Graphene has emerged as an exciting new material for fundamental research and novel applications, due to its many remarkable properties such as ultrahigh carrier mobility [1], high optical transparency [2, 3], and enormous chemical reactivity [4]. Furthermore, graphene shows record high thermal conductivity [5] and a Young's modulus of 1 TPa [6], making it a durable thin membrane. Measurements have shown that monolayer graphene has a breaking strength of 42 N m⁻¹ which is over 200 times greater than a hypothetical steel film of the same thickness [6]. Multilayer graphene membranes in particular are useful for a wide range of applications, including thermal interface engineering [7], broadband light absorption [8], and high-conductance electrodes [9]. Graphene membranes are lightweight, and their mechanical properties promise remarkable possibilities even in fields as demanding as optomechanics [10, 11]. Although electrical and optical properties of graphene have been extensively studied and applied, and their mechanical properties are a burgeoning field of research [12], the first utilizations of the mechanical properties of graphene in acoustics have only recently been realized, with the first demonstrations of a graphene thermoacoustic device [13, 14], electrostatic loudspeaker [15] and a graphene earphone [16, 17].

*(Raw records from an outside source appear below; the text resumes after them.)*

Terpenoid backbone biosynthesis in Ligilactobacillus salivarius
Subsystem of 1624.0 (lanl/friendlyNets), a genome-scale metabolic model of Ligilactobacillus salivarius. It holds 10 reactions and 6 genes.
The model file names no subsystems; reactions are grouped by the subsystem or pathway that their identifiers have in BiGG, VMH, KEGG or MetaCyc.

1. (R)-Mevalonate:NADP+ oxidoreductase (CoA acylating) (rxn01501_c0), EC 1.1.1.34
   2 NADPH + 2 H+ + HMG-CoA → Mevalonic acid + 2 NADP + CoA  (cytosol)
   Genes: WP_003699673.1

2. ATP:(R)-mevalonate 5-phosphotransferase (rxn01607_c0), EC 2.7.1.36
   ATP + Mevalonic acid → 5-phosphomevalonate + ADP + H+  (cytosol)
   Genes: WP_035149727.1

3. ATP:(R)-5-phosphomevalonate phosphotransferase (rxn02322_c0), EC 2.7.4.2
   ATP + H+ + 5-phosphomevalonate → ADP + 5-diphosphomevalonate  (cytosol)
   Genes: WP_003700070.1

4. ATP:(R)-5-diphosphomevalonate carboxy-lyase (adding ATP; isopentenyl-diphosphate-forming) (rxn00829_c0), EC 4.1.1.33
   5-diphosphomevalonate + ATP → ADP + Phosphate + CO2 + Isopentenyldiphosphate  (cytosol)
   Genes: WP_003700072.1

5. Isopentenyl-diphosphate delta3-delta2-isomerase (rxn00830_c0), EC 5.3.3.2
   Isopentenyldiphosphate ⇌ DMAPP  (cytosol)
   Genes: WP_003700069.1

6. Dimethylallyl-diphosphate:isopentenyl-diphosphate (rxn01213_c0), EC 2.5.1.1
   Isopentenyldiphosphate + DMAPP → PPi + H+ + Geranyldiphosphate  (cytosol)

7. Geranyl-diphosphate:isopentenyl-diphosphate geranyltrans-transferase (rxn01466_c0), EC 2.5.1.10
   Geranyldiphosphate + Isopentenyldiphosphate → PPi + H+ + Farnesyldiphosphate  (cytosol)
   Genes: WP_225355744.1

8. (2E,6E)-farnesyl-diphosphate:isopentenyl-diphosphate farnesyltranstransferase (adding 4 isopentenyl units) (rxn16108_c0), EC 2.5.1.30
   4 Isopentenyldiphosphate + Farnesyldiphosphate → 4 PPi + 4 H+ + all-trans-Heptaprenyl diphosphate  (cytosol)

9. (2E,6E)-farnesyl-diphosphate:isopentenyl-diphosphate cistransferase (adding 8 isopentenyl units) (rxn04308_c0), EC 2.5.1.31
   7 Isopentenyldiphosphate + trans,trans,cis-Geranylgeranyl diphosphate → 7 PPi + 7 H+ + Bactoprenyl diphosphate  (cytosol)

10. isopentenyl phosphate kinase (rxn20839_c0), EC 2.7.4.-, 2.7.4.26
   ATP + H+ + Isopentenyl phosphate → ADP + Isopentenyldiphosphate  (cytosol)

Genes: WP_003700069.1, WP_003699673.1, WP_003700072.1, WP_035149727.1, WP_003700070.1, WP_225355744.1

Vibrating lightweight membranes are of tremendous relevance in the acoustic industry, as exemplified by the reign of condenser microphones as the best platform for recording and measuring acoustic waves using the same pressure detection principle as the human ear, with high quality, repeatable and predictable performance [18]. Condenser microphones, discovered at Bell Labs in 1916, utilize a vibrating membrane as one plate of a capacitor charged by a polarization voltage. Incident acoustic waves set the membrane in motion, which is detected with an attached electronic circuit. Most improvements to condenser microphones in the last three decades focused on the electronics, for example on improving the analogue to digital converters and placing them inside the microphone body to minimize interference and noise in analogue signal transmission chain. An exception is the rise of microphones based on microelectromechanical systems (MEMS), typically using thin silicon as the membrane material [19]. MEMS-based microphones offer the advantage of small size, which is important for applications in hearing aids and aeroacoustic arrays [20]. MEMS microphones feature membranes with a thickness on the order of 1 μm and have shown a frequency response similar to conventional macroscopic microphones [21]. The nanoscale thickness of graphene membranes and their exceptional mechanical properties make them an excellent candidate for even smaller microphones with enhanced spectral response.

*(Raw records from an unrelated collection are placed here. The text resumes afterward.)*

One subsystem of AGORA2 Streptococcus agalactiae GB00561, a genome-scale metabolic model of Streptococcus agalactiae GB00561, version 2.01: 28 reactions and 27 genes.

1. 4-amino-4-deoxychorismate synthase, EC 2.6.1.85
   chorismate + L-glutamine → 4-amino-4-deoxychorismate + L-glutamate  (cytosol)
   Genes: 1154921.3.1328_21.peg or 1154921.3.1660_22.peg

2. 4-aminobenzoate synthase, EC 4.1.3.38
   4-amino-4-deoxychorismate → 4-Aminobenzoate + H+ + Pyruvate  (cytosol)
   Genes: 1154921.3.1660_22.peg

3. dihydropteroate synthase, EC 2.5.1.15
   2-Amino-4-hydroxy-6-hydroxymethyl-7,8-dihydropteridine + 4-Aminobenzoate → Dihydropteroate + H2O  (cytosol)
   Genes: (SAG0330_RS117980 or folP [WP_000690157.1]) or aroA [WP_000772014.1]

4. dihydrofolate synthase, EC 6.3.2.12
   ATP + Dihydropteroate + L-glutamate → ADP + 7,8-Dihydrofolate + H+ + phosphate  (cytosol)
   Genes: 1154921.3.960_11_19.peg

5. dihydrofolate reductase, EC 1.5.1.3
   7,8-Dihydrofolate + NADP+ ⇌ Folate + NADPH  (cytosol)
   Genes: WP_000358398.1 or SAG0330_RS112200 or QOR44_RS06445 [WP_000166043.1]

6. Dihydrofolate Reductase, EC 1.5.1.3
   7,8-Dihydrofolate + H+ + NADPH ⇌ NADP+ + 5,6,7,8-Tetrahydrofolate  (cytosol)
   Genes: 1154921.3.2161_12.peg

7. 5-Formyltetrahydrofolate:L-glutamate N-formiminotransferase
   5-formyltetrahydrofolate(2-) + L-glutamate ⇌ H+ + N-Formyl-L-glutamate + 5,6,7,8-Tetrahydrofolate  (cytosol)
   Genes: fmt [WP_000163893.1] or SAG0330_RS122070

8. TetrahydrofolateL-glutamate gamma-ligase (ADP-forming), EC 6.3.2.17
   ATP + L-glutamate + 5,6,7,8-Tetrahydrofolate → ADP + H+ + phosphate + Tetrahydrofolyl-[Glu](2)  (cytosol)
   Genes: 1154921.3.960_11_19.peg

9. Formate-Tetrahydrofolate Ligase, EC 6.3.2.17
   ATP + Formate + 5,6,7,8-Tetrahydrofolate → 10-Formyltetrahydrofolate + ADP + phosphate  (cytosol)
   Genes: SAG0330_RS116605 or WP_000845308.1

10. Folylpolyglutamate Synthetase (10Fthf), EC 6.3.2.17
   10-Formyltetrahydrofolate + ATP + 4 L-glutamate → 10-formyltetrahydrofolate-[Glu](5) + ADP + 3 H2O + H+ + phosphate  (cytosol)
   Genes: SAG0330_RS117970 and (WP_000222112.1 or SAG0330_RS117970)

11. Methenyltetrahydrofolate Cyclohydrolase, EC 3.5.4.9
   H2O + 5,10-Methenyltetrahydrofolate ⇌ 10-Formyltetrahydrofolate + H+  (cytosol)
   Genes: (SAG0330_RS116605 or WP_000845308.1) or (SAG0330_RS116435 and SAG0330_RS116435)

12. Glutamate formiminotransferase (EC 2.1.2.5) @ Glutamate formyltransferase
   5-Formiminotetrahydrofolate + L-glutamate ⇌ N-Formimidoyl-L-glutamate + H+ + 5,6,7,8-Tetrahydrofolate  (cytosol)
   Genes: SAG0330_RS122070 or fmt [WP_000163893.1]

13. Glycine Cleavage System, EC 2.1.2.10
   Glycine + NAD+ + 5,6,7,8-Tetrahydrofolate → CO2 + 5,10-Methylenetetrahydrofolate + NADH + Ammonium  (cytosol)
   Genes: SAG0330_RS113730 or WP_000686114.1

14. methylenetetrahydrofolate reductase NADPH2, EC 1.5.1.20
   5-Methyltetrahydrofolate + NADP+ ⇌ 2 H+ + 5,10-Methylenetetrahydrofolate + NADPH  (cytosol)
   Genes: SAG0330_RS118680

15. Methylenetetrahydrofolate Dehydrogenase (NADP), EC 1.5.1.5
   5,10-Methylenetetrahydrofolate + NADP+ ⇌ 5,10-Methenyltetrahydrofolate + NADPH  (cytosol)
   Genes: SAG0330_RS116435 and SAG0330_RS116435

16. aminomethyltransferase
   5-formyltetrahydrofolate(2-) + H+ ⇌ H2O + 5,10-Methenyltetrahydrofolate  (cytosol)
   Genes: SAG0330_RS113730 or WP_000686114.1

17. rxn03005
   N2-Formyl-N1-(5-phospho-D-ribosyl)glycinamide + 2 H+ + 5,6,7,8-Tetrahydrofolate ⇌ N1-(5-Phospho-D-ribosyl)glycinamide + H2O + 5,10-Methenyltetrahydrofolate  (cytosol)
   Genes: WP_000686114.1 or SAG0330_RS113730

18. dihydropteroate synthase, EC 2.5.1.15
   2-Amino-4-hydroxy-6-hydroxymethyl-7,8-dihydropteridine diphosphate + 4-Aminobenzoate → Dihydropteroate + Diphosphate  (cytosol)
   Genes: 1154921.3.958.peg

19. Meso-diaminopimelate D-dehydrogenase, EC 1.4.1.16
   meso-2,6-Diaminoheptanedioate + H2O + NADP+ ⇌ H+ + L-2-Amino-6-oxopimelate + NADPH + Ammonium  (cytosol)
   Genes: WP_000200439.1

20. Dihydroneopterin triphosphate pyrophosphatase, EC 3.6.1.-
   7,8-dihydroneopterin 3-triphosphate(4-) + H2O → Dihydroneopterin monophosphate + H+ + Diphosphate  (cytosol)

21. Dihydroneopterin monophosphate dephosphorylase, EC 3.6.1.-
   Dihydroneopterin monophosphate + H2O → Dihydroneopterin + phosphate  (cytosol)

22. dihydroneopterin aldolase, EC 4.1.2.25
   Dihydroneopterin → 2-Amino-4-hydroxy-6-hydroxymethyl-7,8-dihydropteridine + glycolaldehyde  (cytosol)
   Genes: 1154921.3.957_7.peg

23. 2-amino-4-hydroxy-6-hydroxymethyldihydropteridine diphosphokinase, EC 2.7.6.3
   2-Amino-4-hydroxy-6-hydroxymethyl-7,8-dihydropteridine + ATP → 2-Amino-4-hydroxy-6-hydroxymethyl-7,8-dihydropteridine diphosphate + AMP + H+  (cytosol)
   Genes: 1154921.3.956.peg

24. 5-Formethyltetrahydrofolate Cyclo-Ligase, EC 6.3.3.2
   5-formyltetrahydrofolate(2-) + ATP → ADP + 5,10-Methenyltetrahydrofolate + phosphate  (cytosol)
   Genes: SAG0330_RS119050 or QOR44_RS02240 [WP_000412414.1]

25. GTP 7, 8-8, 9-Dihydrolase, EC 3.5.4.16
   GTP + H2O → Formamidopyrimidine nucleoside triphosphate  (cytosol)
   Genes: SAG0330_RS117975

26. Formamidopyrimidine Nucleoside Triphosphate 7, 8-8, 9-Dihydrolase, EC 3.5.4.16
   Formamidopyrimidine nucleoside triphosphate + H2O → 2,5-Diaminopyrimidine nucleoside triphosphate + Formate + H+  (cytosol)
   Genes: SAG0330_RS117975

27. GTP 7, 8-8, 9-Dihydrolase, EC 3.5.4.16
   2,5-Diaminopyrimidine nucleoside triphosphate → 2,5-Diamino-6-(5-triphosphoryl-3,4-trihydroxy-2-oxopentyl)- amino-4-oxopyrimidine  (cytosol)
   Genes: SAG0330_RS117975

28. 2-Amino-4-Hydroxy-6- (Erythro-1, 2, 3-Trihydroxypropyl) Dihydropteridine Triphosphate 7, 8-8, 9-Dihydrolase, EC 3.5.4.16
   7,8-dihydroneopterin 3-triphosphate(4-) + H2O → 2,5-Diamino-6-(5-triphosphoryl-3,4-trihydroxy-2-oxopentyl)- amino-4-oxopyrimidine  (cytosol)
   Genes: SAG0330_RS117975

Subsystem: Folate metabolism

Here we report an experimental realization of a condenser microphone with a multilayer graphene membrane with performance comparable to a professional microphone, at a membrane thickness of only 25 nm. Packaged in the same commercial casing and using the same electronic amplifier, the graphene microphone sensitivity outperforms a professional microphone (Brüel & Kjaer (B&K) 4134) by 12 dB, at frequencies up to 11 kHz. The experimental data are supported with numerical simulations, which additionally show that a membrane consisting of 300 layers of graphene would respond in a usable frequency range extending up to 1 MHz, in the ultrasonic part of the spectrum.

Our sample consists of multilayer (thickness ∼60 layers) graphene grown on nickel foil with chemical vapour deposition (CVD, Graphene Platform). Fabrication from CVD graphene ensures consistent quality across the sample range and is at the moment the most viable solution [22] for potential large scale production of graphene microphones. The nickel is etched away in a 40 mg ml⁻¹ iron chloride water solution, yielding a floating multilayer graphene film (figure 1(a)). The graphene film is scooped out of the solution onto a supporting polyethylene terephthalate frame which has a circular hole in the center (figure 1(b)). The graphene covers the hole to form the membrane. The diameter of the hole and membrane was varied between 5 mm and 12 mm with similar results. The membrane is subsequently left to dry for 24 h prior to mounting the device into the microphone casing (figures 1(c) and (d)). This fabrication procedure results in a high yield of membranes, at a success rate larger than 70%. To increase the yield, the membranes were not rinsed in water or other solvents [6], as surface tension causes the membrane to break at the lines that form at boundaries of the original nickel domains. Leaving out the rinsing step, a residue of iron chloride is left on the membrane, as confirmed with scanning electron microscopy (see supporting information, figure S2). The residue does not appear to significantly affect the performance of the microphone, as demonstrated in the following paragraphs. Raman spectroscopy was used to confirm that the membrane consists of graphene (supporting information, figure S4). Atomic force microscopy of membranes indicated an average thickness of 25 nm (supporting information, figure S6). Membranes survived in open air for periods between several hours and days (supporting information). A lifetime on the order of several days is typical for nanomembranes and could possibly be extended by the addition of thin layers of strengthening materials on top of the membrane. Such additions would, however, come at the expense of mechanical flexibility [23]. Furthermore, in the case of membranes made of graphene, which is one of the strongest materials known, it is not obvious what material to use as the strengthener.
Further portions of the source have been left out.